A woman has shared how her boyfriend dumped her because he was no longer attracted to her after she gained weight – but then condemned her for dropping the pounds after their breakup

A woman has slammed her ‘toxic’ boyfriend who broke up with her after she gained weight – only for him to criticize her for dropping it a year later. She explained how she started gaining weight when she was in a relationship – and despite her best efforts, she was unable to go back to her ‘normal’ size.

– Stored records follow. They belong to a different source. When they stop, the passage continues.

Toluene degradation in Rickettsia peacockii (strain Rustic)
Subsystem of Path2Models BMID000000141691, a genome-scale metabolic model of Rickettsia peacockii (strain Rustic). It holds 1 reaction and 1 gene.
The model assigns no subsystems; reactions are grouped by the KEGG pathway of their KEGG reaction. Arrows are two-way because the pipeline did not curate directions.

1. Toluene,NADPH:oxogen oxidoreductase (3-hydroxylating), EC 1.14.13.-
   H2O + 3-phenylphenol + NADP(+) <=> H(+) + dioxygen + NADPH + toluene  (intracellular)
   Genes: RPR_04435
Pathway: Glycerophospholipid metabolism - Peribacillus psychrosaccharolyticus
KEGG pathway ppsr00564
Organism: Peribacillus psychrosaccharolyticus (Prokaryotes > Bacteria > Bacilli > Peribacillus)
Class: Metabolism > Lipid metabolism

Phosphatidylethanolamine (PE) biosynthesis, PA => PS => PE (module M00093, complete in this genome):
(1) Phosphatidate => CDP-diacylglycerol. CTP + Phosphatidate <=> Diphosphate + CDP-diacylglycerol (R01799, EC 2.7.7.41). Catalysed by phosphatidate cytidylyltransferase: I6J18_06440.
(2) CDP-diacylglycerol => Phosphatidylserine. CDP-diacylglycerol + L-Serine <=> CMP + Phosphatidylserine (R01800, EC 2.7.8.8). Catalysed by CDP-diacylglycerol---serine O-phosphatidyltransferase: pssA (I6J18_00935), pssA (I6J18_20185).
(3) Phosphatidylserine => Phosphatidylethanolamine. Phosphatidylserine <=> Phosphatidylethanolamine + CO2 (R02055, EC 4.1.1.65). Catalysed by phosphatidylserine decarboxylase: I6J18_20190.

Further reactions:
- 1,2-Diacyl-sn-glycerol => Phosphatidate. ATP + 1,2-Diacyl-sn-glycerol <=> ADP + Phosphatidate (R02240, EC 2.7.1.107). Catalysed by diacylglycerol kinase (ATP): I6J18_12165.
- sn-Glycero-3-phosphocholine => sn-Glycerol 3-phosphate + Choline. sn-Glycero-3-phosphocholine + H2O <=> Choline + sn-Glycerol 3-phosphate (R01030, EC 3.1.4.46). Catalysed by glycerophosphoryl diester phosphodiesterase: I6J18_02000, I6J18_07890, I6J18_17260, I6J18_20965.
- sn-Glycerol 3-phosphate <=> Glycerone phosphate. sn-Glycerol 3-phosphate + NAD+ <=> Glycerone phosphate + NADH + H+ (R00842, EC 1.1.1.94). Catalysed by glycerol-3-phosphate dehydrogenase (NAD(P)+): I6J18_21600.
- 1-Acyl-sn-glycerol 3-phosphate => Phosphatidate. Phosphatidate + CoA <=> 1-Acyl-sn-glycerol 3-phosphate + Acyl-CoA (R02241, EC 2.3.1.51). Catalysed by 1-acyl-sn-glycerol-3-phosphate acyltransferase: I6J18_21575.
- sn-Glycerol 1-phosphate => Heptaprenylglyceryl phosphate. sn-Glycerol 1-phosphate + all-trans-Heptaprenyl diphosphate <=> Heptaprenylglyceryl phosphate + Diphosphate (R12699, EC 2.5.1.-). Catalysed by heptaprenylglyceryl phosphate synthase: I6J18_12240.
- Heptaprenylglycerol => Diacetylheptaprenylglycerol. Heptaprenylglycerol + 2 Acetyl-CoA <=> Diacetylheptaprenylglycerol + 2 CoA (R12701, EC 2.3.1.-). Catalysed by heptaprenylglycerol acetyltransferase: I6J18_16350.
- sn-Glycerol 3-phosphate <=> Glycerone phosphate. sn-Glycerol 3-phosphate + NADP+ <=> Glycerone phosphate + NADPH + H+ (R00844, EC 1.1.1.94). Catalysed by glycerol-3-phosphate dehydrogenase (NAD(P)+): I6J18_21600.
- sn-Glycerol 3-phosphate <=> Glycerone phosphate. sn-Glycerol 3-phosphate + FAD <=> Glycerone phosphate + FADH2 (R00848, EC 1.1.5.3). Catalysed by glycerol-3-phosphate dehydrogenase: I6J18_00720.
- sn-Glycerol 3-phosphate => CDP-glycerol. CTP + sn-Glycerol 3-phosphate <=> Diphosphate + CDP-glycerol (R00856, EC 2.7.7.39). Catalysed by glycerol-3-phosphate cytidylyltransferase: tagD (I6J18_15990).
- sn-Glycerol 3-phosphate => 1-Acyl-sn-glycerol 3-phosphate. Acyl phosphate + sn-Glycerol 3-phosphate <=> 1-Acyl-sn-glycerol 3-phosphate + Orthophosphate (R12241, EC 2.3.1.275). Catalysed by acyl phosphate:glycerol-3-phosphate acyltransferase: plsY (I6J18_05625), I6J18_07860.
- sn-Glycero-3-phosphoethanolamine => Ethanolamine + sn-Glycerol 3-phosphate. sn-Glycero-3-phosphoethanolamine + H2O <=> Ethanolamine + sn-Glycerol 3-phosphate (R01470, EC 3.1.4.46). Catalysed by glycerophosphoryl diester phosphodiesterase: I6J18_02000, I6J18_07890, I6J18_17260, I6J18_20965.
- CDP-diacylglycerol => Phosphatidylglycerophosphate. CDP-diacylglycerol + sn-Glycerol 3-phosphate <=> CMP + Phosphatidylglycerophosphate (R01801, EC 2.7.8.5). Catalysed by CDP-diacylglycerol---glycerol-3-phosphate 3-phosphatidyltransferase: pgsA (I6J18_06245).
- Phosphatidylglycerophosphate => Phosphatidylglycerol. Phosphatidylglycerophosphate + H2O <=> Phosphatidylglycerol + Orthophosphate (R02029, EC 3.1.3.27). Catalysed by phosphatidylglycerophosphatase: I6J18_20200.
- Phosphatidylglycerol => Cardiolipin. 2 Phosphatidylglycerol <=> Cardiolipin + Glycerol (R07390, EC 2.7.8.-). Catalysed by cardiolipin synthase A/B: cls (I6J18_04150), cls (I6J18_09510), cls (I6J18_15430), cls (I6J18_23140).
- Phosphatidylglycerol => Cardiolipin. Phosphatidylglycerol + Phosphatidylethanolamine <=> Cardiolipin + Ethanolamine (R11062, EC 2.7.8.-). Catalysed by cardiolipin synthase C: I6J18_08070.

Other genes on the map:
- I6J18_17955: alpha/beta hydrolase [K01048; EC 3.1.1.5]

Modules complete in this genome:
- Phosphatidylethanolamine (PE) biosynthesis, PA => PS => PE (M00093)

She improved her diet and started going to the gym – but says nothing worked. Taking to Reddit, she said: “I did gain a fair amount of weight when I was with him, and he pushed me pretty hard to get better, which I tried, I went to the gym, ate better, did what I could, but even then the best I could do was to make the gaining stop.

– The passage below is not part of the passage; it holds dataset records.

One subsystem of EMBL GEMs Sporomusa ovata DSM 2662, a genome-scale metabolic model of Sporomusa ovata DSM 2662: 16 reactions and 17 genes.
The model file names no subsystems; reactions are grouped by the subsystem or pathway that their identifiers have in BiGG, VMH, KEGG or MetaCyc.

reaction | equation | compartment | EC | gene rule | PMID
Alkaline phosphatase  Dihydroneopterin | 2-Amino-4-hydroxy-6-(erythro-1,2,3-trihydroxypropyl)dihydropteridine triphosphate + 3 H2O => Dihydroneopterin + 2 H+ + 3 Phosphate | cytosol | 3.1.3.1 | WP_021170875.1 | -
Formimidoyltransferase cyclodeaminase reversible | 2 H+ + 5forthf c => 5,10-Methenyltetrahydrofolate + Ammonium | cytosol | 4.3.1.4 | - | -
Methenyltetrahydrofolate cyclohydrolase | H2O + 5,10-Methenyltetrahydrofolate <=> 10-Formyltetrahydrofolate + H+ | cytosol | 3.5.4.9 | WP_021167171.1 or WP_021167172.1 or WP_021167175.1 | -
Methylenetetrahydrofolate dehydrogenase (NADP) | 5,10-Methylenetetrahydrofolate + NADP+ <=> 5,10-Methenyltetrahydrofolate + NADPH | cytosol | 1.5.1.5 | WP_021167172.1 or WP_021167175.1 | -
Tetrahydrofolate aminomethyltransferase | H2O + 5,10-Methenyltetrahydrofolate => 5-Formyltetrahydrofolate + H+ | cytosol | 2.1.2.10 | - | -
Aminomethyltransferase | 5-Formyltetrahydrofolate + H+ => H2O + 5,10-Methenyltetrahydrofolate | cytosol | 2.1.2.10 | WP_021170011.1 | -
5-Formyltetrahydrofolate | 5-Formyltetrahydrofolate + L-Glutamate + H+ => 5,6,7,8-Tetrahydrofolate + N-Formyl-L-glutamate | cytosol | 2.1.2.5 | WP_021168543.1 | -
Formate-tetrahydrofolate ligase | ATP + Formate + 5,6,7,8-Tetrahydrofolate => 10-Formyltetrahydrofolate + ADP + Phosphate | cytosol | 6.3.4.3 | WP_021167175.1 or WP_021171366.1 | -
Formimidoyltransferase cyclodeaminase | L-Glutamate + 5forthf c <=> H+ + 5,6,7,8-Tetrahydrofolate + N-Formimidoyl-L-glutamate | cytosol | 4.3.1.4 | WP_021168543.1 | -
Glycine Cleavage System | Glycine + NAD+ + 5,6,7,8-Tetrahydrofolate => CO2 + 5,10-Methylenetetrahydrofolate + NADH + Ammonium | cytosol | 2.1.2.10 | WP_021171456.1 or (WP_021167006.1 and WP_021167007.1 and WP_021167008.1 and WP_021167012.1 and WP_021171003.1) or (WP_021167007.1 and WP_021167008.1 and WP_021167012.1 and WP_021171003.1 and WP_021171456.1) | -
5,10-methylenetetrahydrofolate reductase (NADH) | 2 H+ + 5,10-Methylenetetrahydrofolate + NADH => 5-Methyltetrahydrofolate + NAD+ | cytosol | 1.5.1.20 | WP_021167056.1 | -
5,10-methylenetetrahydrofolate reductase (NADH) | H+ + 5,10-Methylenetetrahydrofolate + NADH => 5-Methyltetrahydrofolate + NAD+ | cytosol | 1.5.1.20 | WP_021167056.1 | -
5 10 methylenetetrahydrofolatereductase  NADPH | 2 H+ + 5,10-Methylenetetrahydrofolate + NADPH => 5-Methyltetrahydrofolate + NADP+ | cytosol | 1.5.1.20 | WP_021167056.1 or WP_021167188.1 | -
Glycolaldehyde dehydrogenase | Glycolaldehyde + H2O + NAD+ => Glycolate + 2 H+ + NADH | cytosol | 1.2.1.21 | - | -
2-amino-4-hydroxy-6-hydroxymethyldihydropteridine diphosphokinase | ATP + 2 Amino 4 hydroxy 6 hydroxymethyl 7 8 dihydropteridine => AMP + H+ + 2 Amino 4 hydroxy 6 hydroxymethyl 7 8 dihydropteridine diphosphate | cytosol | - | WP_021167563.1 | -
Dihydropteroate synthase | 4-Aminobenzoate + 2 Amino 4 hydroxy 6 hydroxymethyl 7 8 dihydropteridine diphosphate => Dihydropteroate + Diphosphate | cytosol | 2.5.1.15 | WP_021167561.1 | -

Genes: WP_021170875.1, WP_021167561.1, WP_021170011.1, WP_021167175.1, WP_021171366.1, WP_021168543.1, WP_021171456.1, WP_021167006.1, WP_021167007.1, WP_021167008.1, WP_021167012.1, WP_021171003.1, WP_021167563.1, WP_021167171.1, WP_021167172.1, WP_021167056.1, WP_021167188.1

Subsystem: Folate Metabolism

“It was hell, and I felt like my body didn’t belong to me, I hated it. After about nine months of this, he left me because he wasn’t attracted to me anymore, entirely fair. I don’t hold a grudge for that, or for blocking me and basically disappearing. That’s his right. Though, I do think once you do something like that, you have to pony up and stick to it.”

After their breakup, she stopped taking birth control and was stunned to see how much weight she lost with this simple change. She added: “[I lost] almost a hundred pounds in a matter of months. I had never experienced weight gain on that birth control before, but my doctor said the side effect must have just developed with prolonged use.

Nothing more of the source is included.